Controllable Dynamic Multi-Task Architectures
- URL: http://arxiv.org/abs/2203.14949v1
- Date: Mon, 28 Mar 2022 17:56:40 GMT
- Title: Controllable Dynamic Multi-Task Architectures
- Authors: Dripta S. Raychaudhuri, Yumin Suh, Samuel Schulter, Xiang Yu, Masoud
Faraki, Amit K. Roy-Chowdhury, Manmohan Chandraker
- Abstract summary: We propose a controllable multi-task network that dynamically adjusts its architecture and weights to match the desired task preference as well as the resource constraints.
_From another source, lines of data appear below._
ZNF180 (zinc finger protein 180)
Homo sapiens, TransmiR v3, ChIP-seq

Level 1: binding at a predicted promoter (4):
- hsa-mir-12136
- hsa-mir-4793
- hsa-mir-1303
- hsa-mir-7-3

Level 2: binding at a promoter supported by high-throughput data (3):
hsa-mir-1914 hsa-mir-4485 hsa-mir-647
hsa-miR-3689c, hsa-miR-3692-3p, hsa-miR-370-3p, hsa-miR-3714, hsa-miR-371a-5p, hsa-miR-371b-3p, hsa-miR-371b-5p, hsa-miR-372-3p, hsa-miR-372-5p, hsa-miR-373-3p, hsa-miR-373-5p, hsa-miR-376a-3p, hsa-miR-376b-3p, hsa-miR-376c-3p, hsa-miR-377-5p, hsa-miR-378a-3p, hsa-miR-378a-5p, hsa-miR-383-3p, hsa-miR-383-5p, hsa-miR-384, hsa-miR-3908, hsa-miR-3912-5p, hsa-miR-3913-5p, hsa-miR-3915, hsa-miR-3919,
hsa-miR-3924, hsa-miR-3925-5p, hsa-miR-3926, hsa-miR-3928-3p, hsa-miR-3929, hsa-miR-3934-5p, hsa-miR-3936, hsa-miR-3941, hsa-miR-3942-5p, hsa-miR-3944-5p, hsa-miR-3972, hsa-miR-3974, hsa-miR-410-3p, hsa-miR-411-5p, hsa-miR-423-3p, hsa-miR-423-5p, hsa-miR-424-5p, hsa-miR-425-3p, hsa-miR-425-5p, hsa-miR-4252, hsa-miR-4260, hsa-miR-4263, hsa-miR-4269, hsa-miR-4270, hsa-miR-4271,
hsa-miR-4279, hsa-miR-4282, hsa-miR-4284, hsa-miR-429, hsa-miR-4290, hsa-miR-4292, hsa-miR-4294, hsa-miR-4300, hsa-miR-4308, hsa-miR-4310, hsa-miR-4311, hsa-miR-4313, hsa-miR-4317, hsa-miR-432-5p, hsa-miR-4320, hsa-miR-4325, hsa-miR-433-3p, hsa-miR-4418, hsa-miR-4420, hsa-miR-4421, hsa-miR-4425, hsa-miR-4429, hsa-miR-4430, hsa-miR-4433a-3p, hsa-miR-4435,
hsa-miR-4436a, hsa-miR-4438, hsa-miR-4441, hsa-miR-4446-5p, hsa-miR-4447, hsa-miR-4452, hsa-miR-4454, hsa-miR-4457, hsa-miR-4458, hsa-miR-4463, hsa-miR-4469, hsa-miR-4472, hsa-miR-4476, hsa-miR-4477a, hsa-miR-4478, hsa-miR-448, hsa-miR-4480, hsa-miR-4481, hsa-miR-4482-5p, hsa-miR-4486, hsa-miR-4487, hsa-miR-4492, hsa-miR-4493, hsa-miR-4498, hsa-miR-4500,
hsa-miR-4505, hsa-miR-4508, hsa-miR-450a-1-3p, hsa-miR-450a-2-3p, hsa-miR-450b-3p, hsa-miR-4510, hsa-miR-4511, hsa-miR-4519, hsa-miR-452-3p, hsa-miR-452-5p, hsa-miR-4524a-5p, hsa-miR-4524b-3p, hsa-miR-4524b-5p, hsa-miR-4525, hsa-miR-4528, hsa-miR-4534, hsa-miR-455-3p, hsa-miR-455-5p, hsa-miR-4632-3p, hsa-miR-4640-5p, hsa-miR-4641, hsa-miR-4643, hsa-miR-4645-5p, hsa-miR-4646-3p, hsa-miR-4649-3p,
hsa-miR-4651, hsa-miR-4652-3p, hsa-miR-4659a-3p, hsa-miR-4659b-3p, hsa-miR-466, hsa-miR-4664-5p, hsa-miR-4667-3p, hsa-miR-4668-5p, hsa-miR-4673, hsa-miR-4676-3p, hsa-miR-4676-5p, hsa-miR-4680-3p, hsa-miR-4680-5p, hsa-miR-4683, hsa-miR-4684-5p, hsa-miR-4687-3p, hsa-miR-4690-3p, hsa-miR-4695-5p, hsa-miR-4699-5p, hsa-miR-4700-3p, hsa-miR-4701-3p, hsa-miR-4701-5p, hsa-miR-4703-3p, hsa-miR-4703-5p, hsa-miR-4706,
hsa-miR-4710, hsa-miR-4716-5p, hsa-miR-4717-3p, hsa-miR-4718, hsa-miR-4720-5p, hsa-miR-4722-3p, hsa-miR-4722-5p, hsa-miR-4723-5p, hsa-miR-4724-3p, hsa-miR-4725-3p, hsa-miR-4726-3p, hsa-miR-4726-5p, hsa-miR-4728-5p, hsa-miR-4731-3p, hsa-miR-4733-5p, hsa-miR-4740-3p, hsa-miR-4742-3p, hsa-miR-4745-5p, hsa-miR-4747-5p, hsa-miR-4749-5p, hsa-miR-4751, hsa-miR-4753-5p, hsa-miR-4755-3p, hsa-miR-4755-5p, hsa-miR-4756-3p,
hsa-miR-4758-5p, hsa-miR-4761-5p, hsa-miR-4763-5p, hsa-miR-4766-5p, hsa-miR-4768-3p, hsa-miR-4775, hsa-miR-4776-3p, hsa-miR-4777-3p, hsa-miR-4778-3p, hsa-miR-4778-5p, hsa-miR-4779, hsa-miR-4781-3p, hsa-miR-4781-5p, hsa-miR-4789-3p, hsa-miR-4789-5p, hsa-miR-4790-3p, hsa-miR-4793-3p, hsa-miR-4793-5p, hsa-miR-4796-3p, hsa-miR-4799-3p, hsa-miR-4801, hsa-miR-4802-3p, hsa-miR-484, hsa-miR-485-5p, hsa-miR-486-3p,
hsa-miR-486-5p, hsa-miR-487a-3p, hsa-miR-489-3p, hsa-miR-490-3p, hsa-miR-491-5p, hsa-miR-495-3p, hsa-miR-496, hsa-miR-497-5p, hsa-miR-498-5p, hsa-miR-4999-5p, hsa-miR-5000-3p, hsa-miR-5001-3p, hsa-miR-5001-5p, hsa-miR-5002-3p, hsa-miR-5006-3p, hsa-miR-5006-5p, hsa-miR-5007-5p, hsa-miR-5008-5p, hsa-miR-500b-3p, hsa-miR-501-3p, hsa-miR-5010-3p, hsa-miR-5010-5p, hsa-miR-5011-5p, hsa-miR-502-3p, hsa-miR-503-5p,
hsa-miR-504-3p, hsa-miR-504-5p, hsa-miR-505-3p, hsa-miR-505-5p, hsa-miR-508-5p, hsa-miR-5087, hsa-miR-5089-5p, hsa-miR-509-3-5p, hsa-miR-509-5p, hsa-miR-510-5p, hsa-miR-511-3p, hsa-miR-512-5p, hsa-miR-513b-5p, hsa-miR-5186, hsa-miR-5189-3p, hsa-miR-5189-5p, hsa-miR-518a-5p, hsa-miR-5190, hsa-miR-5193, hsa-miR-5196-3p, hsa-miR-5196-5p, hsa-miR-5197-3p, hsa-miR-5197-5p, hsa-miR-519a-3p, hsa-miR-519d-3p,
hsa-miR-520a-3p, hsa-miR-520b-3p, hsa-miR-520c-3p, hsa-miR-520d-3p, hsa-miR-520d-5p, hsa-miR-520e-3p, hsa-miR-522-3p, hsa-miR-524-5p, hsa-miR-526b-3p, hsa-miR-526b-5p, hsa-miR-527, hsa-miR-532-5p, hsa-miR-541-5p, hsa-miR-542-3p, hsa-miR-544b, hsa-miR-545-3p, hsa-miR-548aa, hsa-miR-548ac, hsa-miR-548ae-3p, hsa-miR-548ah-3p, hsa-miR-548ah-5p, hsa-miR-548aj-3p, hsa-miR-548am-3p, hsa-miR-548ap-3p, hsa-miR-548aq-3p,
hsa-miR-548b-3p, hsa-miR-548bb-3p, hsa-miR-548c-3p, hsa-miR-548d-3p, hsa-miR-548e-5p, hsa-miR-548h-3p, hsa-miR-548j-3p, hsa-miR-548l, hsa-miR-548n, hsa-miR-548s, hsa-miR-548t-3p, hsa-miR-548v, hsa-miR-548x-3p, hsa-miR-548z, hsa-miR-550b-3p, hsa-miR-552-3p, hsa-miR-5572, hsa-miR-558, hsa-miR-5580-3p, hsa-miR-5582-5p, hsa-miR-5586-3p, hsa-miR-5588-5p, hsa-miR-5589-3p, hsa-miR-5590-3p, hsa-miR-5591-3p,
hsa-miR-5591-5p, hsa-miR-564, hsa-miR-5680, hsa-miR-5681a, hsa-miR-5683, hsa-miR-5685, hsa-miR-5688, hsa-miR-5690, hsa-miR-5692b, hsa-miR-5692c, hsa-miR-5693, hsa-miR-5698, hsa-miR-5699-3p, hsa-miR-570-3p, hsa-miR-574-5p, hsa-miR-575, hsa-miR-5787, hsa-miR-580-5p, hsa-miR-583, hsa-miR-588, hsa-miR-593-3p, hsa-miR-603, hsa-miR-605-3p, hsa-miR-605-5p, hsa-miR-6072,
hsa-miR-6077, hsa-miR-608, hsa-miR-6081, hsa-miR-6089, hsa-miR-6090, hsa-miR-612, hsa-miR-6124, hsa-miR-6127, hsa-miR-6128, hsa-miR-6129, hsa-miR-613, hsa-miR-6130, hsa-miR-6131, hsa-miR-6133, hsa-miR-6134, hsa-miR-615-3p, hsa-miR-616-5p, hsa-miR-6165, hsa-miR-619-3p, hsa-miR-622, hsa-miR-624-3p, hsa-miR-627-3p, hsa-miR-628-5p, hsa-miR-631, hsa-miR-640,
hsa-miR-642a-3p, hsa-miR-642a-5p, hsa-miR-642b-3p, hsa-miR-646, hsa-miR-648, hsa-miR-649, hsa-miR-6499-3p, hsa-miR-650, hsa-miR-6507-5p, hsa-miR-6511a-5p, hsa-miR-6512-3p, hsa-miR-6513-3p, hsa-miR-6513-5p, hsa-miR-6514-3p, hsa-miR-6516-5p, hsa-miR-659-3p, hsa-miR-660-3p, hsa-miR-661, hsa-miR-663a, hsa-miR-664b-5p, hsa-miR-665, hsa-miR-670-5p, hsa-miR-6715b-5p, hsa-miR-6717-5p, hsa-miR-6720-5p,
hsa-miR-6721-5p, hsa-miR-6726-3p, hsa-miR-6726-5p, hsa-miR-6727-3p, hsa-miR-6728-3p, hsa-miR-6728-5p, hsa-miR-6729-3p, hsa-miR-6731-5p, hsa-miR-6732-3p, hsa-miR-6733-5p, hsa-miR-6736-5p, hsa-miR-6737-5p, hsa-miR-6739-5p, hsa-miR-6741-3p, hsa-miR-6742-3p, hsa-miR-6742-5p, hsa-miR-6744-5p, hsa-miR-6746-5p, hsa-miR-6747-3p, hsa-miR-6747-5p, hsa-miR-6748-3p, hsa-miR-6752-3p, hsa-miR-6754-5p, hsa-miR-6760-3p, hsa-miR-6760-5p,
hsa-miR-6762-5p, hsa-miR-6763-5p, hsa-miR-6764-5p, hsa-miR-6765-3p, hsa-miR-6767-3p, hsa-miR-6770-5p, hsa-miR-6771-5p, hsa-miR-6773-3p, hsa-miR-6778-3p, hsa-miR-6778-5p, hsa-miR-6779-3p, hsa-miR-6779-5p, hsa-miR-6780a-5p, hsa-miR-6780b-5p, hsa-miR-6782-5p, hsa-miR-6783-3p, hsa-miR-6783-5p, hsa-miR-6785-5p, hsa-miR-6787-3p, hsa-miR-6787-5p, hsa-miR-6788-5p, hsa-miR-6790-3p, hsa-miR-6791-3p, hsa-miR-6791-5p, hsa-miR-6793-3p,
hsa-miR-6795-3p, hsa-miR-6795-5p, hsa-miR-6796-5p, hsa-miR-6797-5p, hsa-miR-6799-5p, hsa-miR-6802-5p, hsa-miR-6806-5p, hsa-miR-6808-5p, hsa-miR-6810-5p, hsa-miR-6811-3p, hsa-miR-6812-5p, hsa-miR-6814-5p, hsa-miR-6815-5p, hsa-miR-6818-3p, hsa-miR-6818-5p, hsa-miR-6819-5p, hsa-miR-6821-3p, hsa-miR-6825-5p, hsa-miR-6826-3p, hsa-miR-6826-5p, hsa-miR-6827-5p, hsa-miR-6829-3p, hsa-miR-6834-5p, hsa-miR-6838-5p, hsa-miR-6840-3p,
hsa-miR-6843-3p, hsa-miR-6845-5p, hsa-miR-6847-3p, hsa-miR-6848-3p, hsa-miR-6849-3p, hsa-miR-6849-5p, hsa-miR-6852-5p, hsa-miR-6857-5p, hsa-miR-6858-3p, hsa-miR-6860, hsa-miR-6861-3p, hsa-miR-6864-3p, hsa-miR-6864-5p, hsa-miR-6865-5p, hsa-miR-6867-5p, hsa-miR-6868-3p, hsa-miR-6870-3p, hsa-miR-6870-5p, hsa-miR-6874-5p, hsa-miR-6875-3p, hsa-miR-6875-5p, hsa-miR-6876-5p, hsa-miR-6878-5p, hsa-miR-6879-3p, hsa-miR-6881-5p,
hsa-miR-6883-5p, hsa-miR-6884-5p, hsa-miR-6885-5p, hsa-miR-6887-3p, hsa-miR-6887-5p, hsa-miR-6888-5p, hsa-miR-6890-3p, hsa-miR-6890-5p, hsa-miR-6891-3p, hsa-miR-6891-5p, hsa-miR-6892-3p, hsa-miR-6893-3p, hsa-miR-6893-5p, hsa-miR-6894-3p, hsa-miR-6895-3p, hsa-miR-6895-5p, hsa-miR-7-1-3p, hsa-miR-7-2-3p, hsa-miR-7-5p, hsa-miR-708-3p, hsa-miR-7106-5p, hsa-miR-7107-5p, hsa-miR-7109-5p, hsa-miR-7111-5p, hsa-miR-7112-5p,
hsa-miR-7113-3p, hsa-miR-7150, hsa-miR-7152-5p, hsa-miR-7153-5p, hsa-miR-7155-3p, hsa-miR-7156-3p, hsa-miR-7157-5p, hsa-miR-7158-3p, hsa-miR-7159-5p, hsa-miR-7160-5p, hsa-miR-7162-3p, hsa-miR-744-5p, hsa-miR-7515, hsa-miR-760, hsa-miR-761, hsa-miR-762, hsa-miR-764, hsa-miR-765, hsa-miR-766-3p, hsa-miR-766-5p, hsa-miR-769-3p, hsa-miR-7703, hsa-miR-7843-3p, hsa-miR-7849-3p, hsa-miR-7851-3p,
microRNA set: ST7L
Species: Homo sapiens
Database: miEAA, miRTarBase mature

microRNAs (18):
- hsa-miR-7113-5p
- hsa-miR-23a-3p
- hsa-miR-4441
- hsa-miR-3196
- hsa-miR-7154-3p
- hsa-miR-1321
- hsa-miR-3180-3p
- hsa-miR-4731-5p
- hsa-miR-6816-5p
- hsa-miR-4739
- hsa-miR-7515
- hsa-miR-24-3p
- hsa-miR-6754-5p
- hsa-miR-4756-5p
- hsa-miR-4270
- hsa-miR-18a-3p
- hsa-miR-7106-5p
- hsa-miR-3180
C-5 sterol desaturase activity
Xenopus tropicalis, Gene Ontology annotations

Catalysis of the reaction: 5,7,24(28)-ergostatrienol + O2 + NADPH = 5,7,22,24(28)-ergostatetraenol + 2 H2O + NADP+.

Identifier: GO:0000248
Synonyms: sterol-C5-desaturase activity
Parent terms: is a sterol desaturase activity
Aspect: molecular function
Evidence codes: IBA biological aspect of ancestor

Genes annotated directly (1):
- sc5d (sterol-C5-desaturase): enables, IBA
Organism: Danio rerio
Source: Gene Ontology annotations
Aspect: biological process
Evidence codes: IBA biological aspect of ancestor; IEA electronic annotation; IMP mutant phenotype; ISS sequence or structural similarity

Genes annotated directly (13):
- alas2 (5'-aminolevulinate synthase 2): acts upstream of or within, IMP PMID:9806542 | involved in, ISS; IBA
- atp5if1a (ATP synthase inhibitory factor subunit 1a): acts upstream of or within, IMP PMID:23135403 | involved in, IMP PMID:23135403; IBA
- atp5if1b (ATP synthase inhibitory factor subunit 1b): involved in, ISS; IBA
- cox10: involved in, IEA
- flvcr1: involved in, IEA
- hmbsa (hydroxymethylbilane synthase a): involved in, IBA
- hmbsb (hydroxymethylbilane synthase, b): involved in, IBA
- iba57 (iron-sulfur cluster assembly factor IBA57): acts upstream of or within, IMP PMID:19656490
- isca1 (iron-sulfur cluster assembly 1): acts upstream of or within, IMP PMID:19656490
- slc22a5 (solute carrier family 22 member 5): acts upstream of or within, IMP PMID:19656490
- slc25a39 (solute carrier family 25 member 39): acts upstream of or within, IMP PMID:19656490
- tmem14ca (transmembrane protein 14Ca): acts upstream of or within, IMP PMID:19656490 | involved in, IBA
- urod (uroporphyrinogen decarboxylase): involved in, IBA

Further genes annotated to more specific terms (2):
- cox15 (cytochrome c oxidase assembly factor COX15)
- ppox (protoporphyrinogen oxidase)

GO term: heme biosynthetic process
The chemical reactions and pathways resulting in the formation of heme, any compound of iron complexed in a porphyrin (tetrapyrrole) ring, from less complex precursors.
Identifier: GO:0006783
Synonyms: haem biosynthesis; haem biosynthetic process; heme anabolism; heme biosynthesis; heme formation; heme synthesis
Parent terms: is a porphyrin-containing compound biosynthetic process; is a heme metabolic process; is a pigment biosynthetic process
Child terms with annotated genes: heme A biosynthetic process (2); heme B biosynthetic process (1)
Regulator: ZNF274 (zinc finger protein 274)
Species: Homo sapiens
Database: RegNetwork

Targets (132):
BCR, AIF1L, CPNE1, ZFAS1, FRG1BP, ARHGAP5-AS1, ACRBP, ZNF454, ZSCAN18, C19orf18, RSPH14, SCFD1, LRSAM1, SNORD116-4, ABL1, ACIN1, ZNF514, LAMC3, PPP2R3C, AP4S1, G2E3, ANKRD30BL, TRAPPC6B, SNORD116-11, SEC23A,
GMPR2, C14orf119, SNORD116-3, PNN, SNORD116-5, MGME1, SNORD12B, GNAZ, RALGAPA1, PRAME-AS, NFS1, ZNF426, SPTLC3, TINF2, ROCK1P1, ZNF300, NUBPL, COCH, PGBD3, MAPK1, PSME1, PRORP, ZNF595, SNORD116-9, DTD2,
SNORD116-2, SNORD116-7, QRFP, BAGE4, GEMIN2, TOP3B, BAGE2, FANK1, SNX5, ARHGAP5, ZNF280B, ZNF699, BAGE3, ZNF502, CBFA2T2, FBXO33, BAGE5, SNORD116-10, TRIM48, NUP214, BAZ1A, DAD1, ZNF501, YDJC, AJUBA,
NEDD8, HEATR5A, PDE4DIP, OXA1L, MIA2, PRAME, STRN3, SERPIND1, RAB36, SNORD116-8, STXBP6, ROMO1, PMF1, YPEL1, CCDC116, HECTD1, EMC9, SNORA65, SNORD12C, PTP4A1, SEC22B, ZNFX1, IGLL5, FAM177A1, SNORD116-16,
ZNF572, SNORD116-15, NBPF1, LPAR5, SNORD116-1, ZNF718, PSMA6, UNC45B, NOP9, RBM39, SDF2L1, ZNF555, SNORD12, RPL12, BRMS1L, SNORD17, MBIP, SNORD116-14, DHRS1, SRP54, ZNF280A, FBXW4P1, SNORD116-12, DHRS2, ZNF177,
NLE1, FIBCD1, BAGE, SNORD116-6, SNORD116-13, CFL2, PPIL2
Organism: Homo sapiens
Source: Rat Genome Database disease ontology annotations
Evidence codes: IAGP association of genotype and phenotype

Genes annotated directly (1):
- RILPL1 (Rab interacting lysosomal protein like 1): IAGP from OMIM; IAGP from ClinVar PMID:25741868

Disease: oculopharyngodistal myopathy 4
An oculopharyngodistal myopathy that is characterized by progressive ptosis, ophthalmoparesis, facial and masseter weakness, and muscle weakness of the distal limbs and that has material basis in heterozygous trinucleotide repeat expansion (CGG) in the 5-prime untranslated region (UTR) of the RILPL1 gene on chromosome 12q24.
Identifier: DOID:0081300
Synonyms: OPDM4
Parent terms: is a autosomal dominant disease; is a oculopharyngodistal myopathy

We propose a disentangled training of two hypernetworks, by exploiting task affinity and a novel branching regularized loss, to take input preferences and accordingly predict tree-structured models with adapted weights.
- Score: 92.74372912009127
- License: http://creativecommons.org/licenses/by/4.0/
- Abstract: Multi-task learning commonly encounters competition for resources among
tasks, specifically when model capacity is limited. This challenge motivates
models which allow control over the relative importance of tasks and total
compute cost during inference time. In this work, we propose such a
controllable multi-task network that dynamically adjusts its architecture and
weights to match the desired task preference as well as the resource
constraints. In contrast to the existing dynamic multi-task approaches that
adjust only the weights within a fixed architecture, our approach affords the
flexibility to dynamically control the total computational cost and match the
user-preferred task importance better. We propose a disentangled training of
two hypernetworks, by exploiting task affinity and a novel branching
regularized loss, to take input preferences and accordingly predict
tree-structured models with adapted weights. Experiments on three multi-task
benchmarks, namely PASCAL-Context, NYU-v2, and CIFAR-100, show the efficacy of
our approach. Project page is available at https://www.nec-labs.com/~mas/DYMU.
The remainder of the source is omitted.